The debt burden issues actually work in our favor, and powerfully undercut the GSM cartel's ability to isolate and restrict the deployment of cdma. As a result of the debt burden, a premium is placed on operational efficiency. Existing cdma carriers enjoy profound advantages in this area, with respect to cdma's greater spectral efficiency, the seamless upgrade to 3g, the advantage of not having to purchase new spectrum to deploy cdma2000, and the ability to use cdma2000 to increase voice capacity (and thus steal market share) in the unlikely event that there is a slower than expected uptake of data usage by the consumer.These advantages, the importance of which have only been exacerbated by the financial condition of the industry (for example, do you think the Euro operators would even be having the "preliminary" discussions with QCOM about cdma2000, to which IJ recently referred, if they were all awash with cash and not facing their financial pressures)all are the result of the "geeky" technological differences between cdma and everything else.
Spytrdr brought to our attention yesterday the disturbing QCOM chart showing the "descending triangle" pattern, and also attached a very informative link explaining the accompanying technical analysis. I thought it was very interesting, and unsettling. And it may well presage a a significant drop from these levels. The message of the last month is that the barrage of good news on QCOM hasn't been enough to keep deteriorating market fundamentals from knocking the stock from a trading range in the 80s to its present levels.I therefore agree that, for those with a 6-9 month horizon, QCOM is a risky stock.
I think the question each of us needs to ask ourselves is why we own the stock.If we are trying to "time the market", close to retirement, in need of the cash for any other reason over the next 6-9 months, are daytraders,like to play the stock through options strategies, then this is not the place for you.
OTOH, if your objective is to own the stock at the point of 3g fruition, the message of the chart over the last two years is that this is a very difficult stock to trade in and out of. If you had been prescient enough to cash out at the top with a view towards a re-entry point, you would've been sorely tempted by last summers suckers rally from 106 to the 150s. If you had been smart enough to sell at the top of the summer rally, you would've been sorely tempted by the rally to 110 in late November.To paraphrase Sting (the wrestler, not the insufferable bore)the only thing that's certain about QCOM in the short run is that nothing's for certain.
We may well be bloodied for a time by the descending triangle.But I think of all the things that could happen in the near future that, when added to all of the positive developments since the 3gsm conference, could fundamentally break this long term downtrend.
Let's see.
China could actually let a contract, a major Latin America TDMA carrier could announce its switch to cdma 2000,QCOM could reaffirm guidance at the next cc, a Euro carrier might break ranks and commence more than preliminary discussions with QCOM, Nokia could finally sign the 3g licensing agreement, cdma 2000 could explode in S. Korea after the expiration of the gov't consent decree in June. It is also difficult to imagine that China and India, and the emerging cdma 2000 deployments won't provide either upside or forward visibility in 2H01.
So if you want out, thats a respectable decision. But if you are getting out with the prospect of getting back in later (and you still have a sizeable gain) , I think you'd be better off staying put. To do otherwise means that the stock would not only actually have to trade down enough to more than offset your tax liability,but that you pull the trigger at the right time to get back in. It means that you not panic and buy back in if,say, the stock jumps to the low 60s next week on its way down to 35.It means you have ratcheted up by several orders of magnitude the good luck you must have,and the right decisions you must make, as a QCOM investor.

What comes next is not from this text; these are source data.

A KEGG ortholog group

Reactions catalysed:
Undecaprenyl-diphospho-N-acetylmuramoyl-(N-acetylglucosamine)-L-alanyl-D-glutamyl-meso-2,6-diaminopimeloyl-D-alanyl-D-alanine + [GlcNAc-(1->4)-Mur2Ac(oyl-L-Ala-g-D-Glu-A2pm-D-Ala-D-Ala)]n-diphosphoundecaprenol <=> di-trans,poly-cis-Undecaprenyl diphosphate + [GlcNAc-(1->4)-Mur2Ac(oyl-L-Ala-g-D-Glu-A2pm-D-Ala-D-Ala)]n-diphosphoundecaprenol (R04519)
G10555 + G10557(n) <=> di-trans,poly-cis-Undecaprenyl diphosphate + G10557(n+1) (R06177)

Pathways:
Peptidoglycan biosynthesis (map00550)
Metabolic pathways (map01100)

Functional classification:
KEGG Orthology (KO) > Brite Hierarchies > Protein families: metabolism > Glycosyltransferases
KEGG Orthology (KO) > Brite Hierarchies > Protein families: metabolism > Peptidoglycan biosynthesis and degradation proteins
Enzymes > 2. Transferases > 2.4  Glycosyltransferases > 2.4.99  Transferring other glycosyl groups > 2.4.99.28  peptidoglycan glycosyltransferase
Enzymes > 3. Hydrolases > 3.4  Acting on peptide bonds (peptidases) > 3.4.16  Serine-type carboxypeptidases > 3.4.16.4  serine-type D-Ala-D-Ala carboxypeptidase
Glycosyltransferases > Polysaccharide > Bacterial polysaccharide (excluding LPS)
Peptidoglycan biosynthesis and degradation proteins > Peptidoglycan biosynthesis and degradation > Glycosyltransferase/DD-Transpeptidase (Class A PBP)
Glycosyltransferase reactions [br08203.html] > Other reactions

Name of this ortholog: penicillin-binding protein 1B
KEGG ortholog K05365
Symbol: mrcB
EC: 2.4.99.28, 3.4.16.4

Genes in model organisms:
Escherichia coli K-12 MG1655: mrcB
Pseudomonas aeruginosa PAO1: mrcB

Cross-references:
COG: COG0744
GO: 0008658 0008955 0009002
CAZy: GT51

References:
Broome-Smith JK et al. The nucleotide sequences of the ponA and ponB genes encoding penicillin-binding protein 1A and 1B of Escherichia coli K12. Eur J Biochem 147:437-46 (1985) PMID:3882429
Nakagawa J et al. Functional biosynthesis of cell wall peptidoglycan by polymorphic bifunctional polypeptides. Penicillin-binding protein 1Bs of Escherichia coli with activities of transglycosylase and transpeptidase. J Biol Chem 259:13937-46 (1984) PMID:6389538
Reaction: dATP + Depurinated DNA = DNA adenine + 2-deoxyribose 5-triphosphate
Mass and charge balanced.
Compounds:
- dATP (MNXM286; chebi:61404), C10H12N5O12P3, charge -4, SMILES NC1=NC=NC2=C1N=CN2[C@H]1C[C@H](O)[C@@H](COP(=O)([O-])OP(=O)([O-])OP(=O)([O-])[O-])O1
- Depurinated DNA (MNXM728956; keggC:C02270), C15H27O17P3*2, charge 0, SMILES [*][C@H]1C[C@H](OP(=O)(O)OC[C@H]2OC(O)C[C@@H]2OP(=O)(O)OC[C@H]2O[C@@H]([*])C[C@@H]2O)[C@@H](COP(=O)(O)O)O1
- DNA adenine (MNXM726873; keggC:C00821), C20H30N5O16P3*2, charge 0, SMILES [*][C@H]1C[C@H](OP(=O)(O)OC[C@H]2O[C@@H](N3C=NC4=C(N)N=CN=C43)C[C@@H]2OP(=O)(O)OC[C@H]2O[C@@H]([*])C[C@@H]2O)[C@@H](COP(=O)(O)O)O1
- 2-deoxyribose 5-triphosphate (MNXM91171; chebi:72943), C5H9O13P3, charge -4, SMILES O=P([O-])([O-])OP(=O)([O-])OP(=O)([O-])OC[C@H]1O[C@@H](O)C[C@@H]1O

The same reaction in each source database:
- KEGG: dATP + Depurinated DNA <=> Deoxyribose triphosphate + DNA adenine

Names: dATP:depurinated-DNA purinetransferase; dATP(dGTP)--DNA purinetransferase
EC numbers: 2.6.99.1 (dATP(dGTP)--DNA purinetransferase)
Source identifiers: KEGG R03904
MetaNetX MNXR148448
Organism: Homo sapiens
Modification: phosphorylation

Substrates and sites (the sources may list a subunit or partner of the modifying enzyme):
[this protein]: Thr1037 [HPRD, KEA, SIGNOR; PMID 11986331, 12438317]

Enzyme: CAD
Protein name: Multifunctional protein CAD
dolichyl N-acetyl-alpha-D-glucosaminyl phosphate 3-beta-D-2,3-diacetamido-2,3-dideoxy-beta-D-glucuronosyltransferase
EC 2.4.1.335
Class: Transferases > Glycosyltransferases > Hexosyltransferases
Systematic name: UDP-2,3-diacetamido-2,3-dideoxy-alpha-D-glucuronate:dolichyl N-acetyl-alpha-D-glucosaminyl-phosphate 3-beta-D-2,3-diacetamido-2,3-dideoxy-beta-D-glucuronosyltransferase
Also called: AglC; UDP-Glc-2,3-diNAcA glycosyltransferase

Reaction
UDP-2,3-diacetamido-2,3-dideoxy-alpha-D-glucuronate + an archaeal dolichyl N-acetyl-alpha-D-glucosaminyl phosphate = UDP + an archaeal dolichyl 3-O-(2,3-diacetamido-2,3-dideoxy-beta-D-glucuronsyl)-N-acetyl-alpha-D-glucosaminyl phosphate

Reactions in KEGG
UDP-2,3-diacetamido-2,3-dideoxy-alpha-D-glucuronate + Archaeal dolichyl N-acetyl-alpha-D-glucosaminyl phosphate <=> UDP + Archaeal dolichyl 3-O-(2,3-diacetamido-2,3-dideoxy-beta-D-glucuronsyl)-N-acetyl-alpha-D-glucosaminyl phosphate (R11224)

Substrates
UDP-2,3-diacetamido-2,3-dideoxy-alpha-D-glucuronate; archaeal dolichyl N-acetyl-alpha-D-glucosaminyl phosphate

Products
UDP; archaeal dolichyl 3-O-(2,3-diacetamido-2,3-dideoxy-beta-D-glucuronsyl)-N-acetyl-alpha-D-glucosaminyl phosphate

Comment
The enzyme, characterized from the methanogenic archaeon Methanococcus voltae, participates in the N-glycosylation of proteins. Dolichol used by archaea is different from that used by eukaryotes. It is much shorter (C55-C60), it is alpha,omega-saturated and it may have additional unsaturated positions in the chain.

Orthologs
dolichyl N-acetyl-alpha-D-glucosaminyl phosphate 3-beta-D-2,3-diacetamido-2,3-dideoxy-beta-D-glucuronosyltransferase (aglC, K21305)

History
EC 2.4.1.335 created 2015

References
Larkin A et al. Biochemical evidence for an alternate pathway in N-linked glycoprotein biosynthesis. Nat Chem Biol 9:367-73 (2013) PMID:23624439
Curated chemical-gene interactions, Comparative Toxicogenomics Database
Organism: Bos taurus

The compound results in increased expression of mRNA:
- CYP1A1, CYP1B1 (PMID 21803134)
- OXT, PAM (PMID 19383538)

The compound results in increased expression of protein:
- CYP1A1 (PMID 25251150)
- PTGS2 (PMID 19549555)

The compound results in decreased expression of mRNA:
- GSTA2 (PMID 25251150)

The compound results in increased secretion of protein:
- OXT (PMID 16780177)

The compound affects the expression of mRNA:
- PAM (PMID 20633573)

Interactions in context:
- [the compound co-treated with 3,4,5,3',4'-pentachlorobiphenyl co-treated with 3,4,5,3',4',5'-hexachlorobiphenyl] results in increased expression of BAX mRNA (PMID 16322545)
- 2,4,5,2',4',5'-hexachlorobiphenyl inhibits the reaction [the compound results in increased expression of CYP1A1 mRNA] (PMID 21803134)
- alpha-naphthoflavone inhibits the reaction [the compound results in increased expression of CYP1A1 mRNA] (PMID 21803134)
- 2,4,5,2',4',5'-hexachlorobiphenyl inhibits the reaction [the compound results in increased expression of CYP1B1 mRNA] (PMID 21803134)
- alpha-naphthoflavone inhibits the reaction [the compound results in increased expression of CYP1B1 mRNA] (PMID 21803134)
- the compound inhibits the reaction [FSHB protein results in increased secretion of Estradiol] (PMID 16967098)
- the compound inhibits the reaction [FSHB protein results in increased secretion of Progesterone] (PMID 16967098)
- the compound affects the reaction [LHB protein results in increased secretion of OXT protein] (PMID 16780177)
- the compound inhibits the reaction [LHB protein results in increased secretion of Progesterone] (PMID 16967098)
- Genistein inhibits the reaction [the compound results in increased secretion of OXT protein] (PMID 16967098)
- Mifepristone inhibits the reaction [the compound results in increased secretion of OXT protein] (PMID 16967098)

Effects on cell and tissue processes:
- the compound inhibits the reaction [FSHB protein affects cellular calcium ion homeostasis], in Ovary, Granulosa Cells, Cells, Cultured (PMID 24195274)
- the compound inhibits the reaction [LHB protein affects cellular calcium ion homeostasis], in Ovary, Corpus Luteum, Luteal Cells, Cells, Cultured (PMID 24195274)

Compound: 3,4,3',4'-tetrachlorobiphenyl (MeSH C028451)
Model of non‐glycolytic metabolism interaction in astroglial and neuronal cells
The potential contribution of impaired brain glucose metabolism to congenital Zika syndrome. Javier Gilbert‐Jaramillo, et al. J Anat. 2019 Sep;235(3):468-480. PMC6704275, Figure 4

Model of non‐glycolytic metabolism interaction in astroglial and neuronal cells. In the presence of glucose, free fatty acids in the brain are taken up and oxidised by astroglial and neuronal cells to produce ATP via Krebs cycle/OxPhos as a supplementary energy source. Potentially, MCFA are mainly oxidised in neurons and other fatty acids in astroglial cells (dark green pathways). Under glucose deprivation: (1) astroglial cells can conduct ketogenesis to provide fast energetic substrates to neurons (light green pathway) and (2) ketone bodies from the bloodstream are taken up and oxidised by brain cells, providing up to ~70% of the energetic requirements (blue pathways). (3) Glutamate/glutamine is necessary to regulate the Krebs cycle, playing a major role in the communication of astroglia and neurons by processing excessive synaptic glutamate and providing amino acid glutamine. Also, but to a lesser extent, astroglial produced alpha‐ketoglutarate can be converted into glutamate to promote neurotransmitter and/or neuronal energetic by‐product release (mustard coloured pathways). (5). Neurotransmitter GABA can also be converted into a Krebs cycle metabolite depending on the needs of the mitochondrial Krebs cycle (red coloured pathway).
MNXR95236: D Galactosamine 6 phosphate isomerase

Reaction: N Acetyl D galactosamine 6 phosphate (MNXM1107575) + H2O (WATER) = D-galactosamine 6-phosphate (MNXM5116) + NH4(+) (MNXM729302)
Not balanced or not checked.
Compounds:
- N Acetyl D galactosamine 6 phosphate (MNXM1107575; biggM:acgal6p)
- H2O (WATER; mnx:WATER), H2O, charge 0, SMILES [H]O[H]
- D-galactosamine 6-phosphate (MNXM5116; chebi:71674), C6H13NO8P, charge -1, SMILES [NH3+][C@H]1C(O)O[C@H](COP(=O)([O-])[O-])[C@H](O)[C@@H]1O
- NH4(+) (MNXM729302; chebi:28938), H4N, charge 1, SMILES [H][N+]([H])([H])[H]

The same reaction in each source database:
- BiGG ACGAL6PISO (D Galactosamine 6 phosphate isomerase): Ammonium + D Galactosamine 6 phosphate C6H14NO8P = H2O H2O + N Acetyl D galactosamine 6 phosphate C8H16NO9P
RHEA:26014: 3,7-dideoxy-D-threo-hepto-2,6-diuolosonate = 3-dehydroquinate

Left side:
- 3,7-dideoxy-D-threo-hepto-2,6-diuolosonate: CHEBI:58868; formula C7H9O6, charge -1; SMILES CC(=O)[C@@H](O)[C@H](O)CC(=O)C(=O)[O-]
Right side:
- 3-dehydroquinate: CHEBI:32364; formula C7H9O6, charge -1; SMILES O=C1C[C@@](O)(C(=O)[O-])C[C@@H](O)[C@@H]1O
Reaction SMILES (left to right): CC(=O)[C@@H](O)[C@H](O)CC(=O)C(=O)[O-]>>O=C1C[C@@](O)(C(=O)[O-])C[C@@H](O)[C@@H]1O
Status: approved, chemically balanced.
Comment: RHEA:26014 part of RHEA:25956

Literature: PMID:15182204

As I know my limitations, I will instead hold onto to my shares. In so doing I have only had to answer two questions.
At Friday's close did the price fully value the growth QCOM will experience over the next 5 years? No.
By 2006, will the share price offer an attractive annualized rate of return from these levels? Yes.
A final disclosure. Yes, knowing what I know now, I wish I had sold for $200/share. But that is no longer the question before us. IMHO, the greater risk at this point is in wishing, a year hence, that you'd never sold at 54.
I apologize for the length of this post. Economy of language has never been a strength of mine. I genuinely appreciate everyone's contribution , both pro and con, to this thread.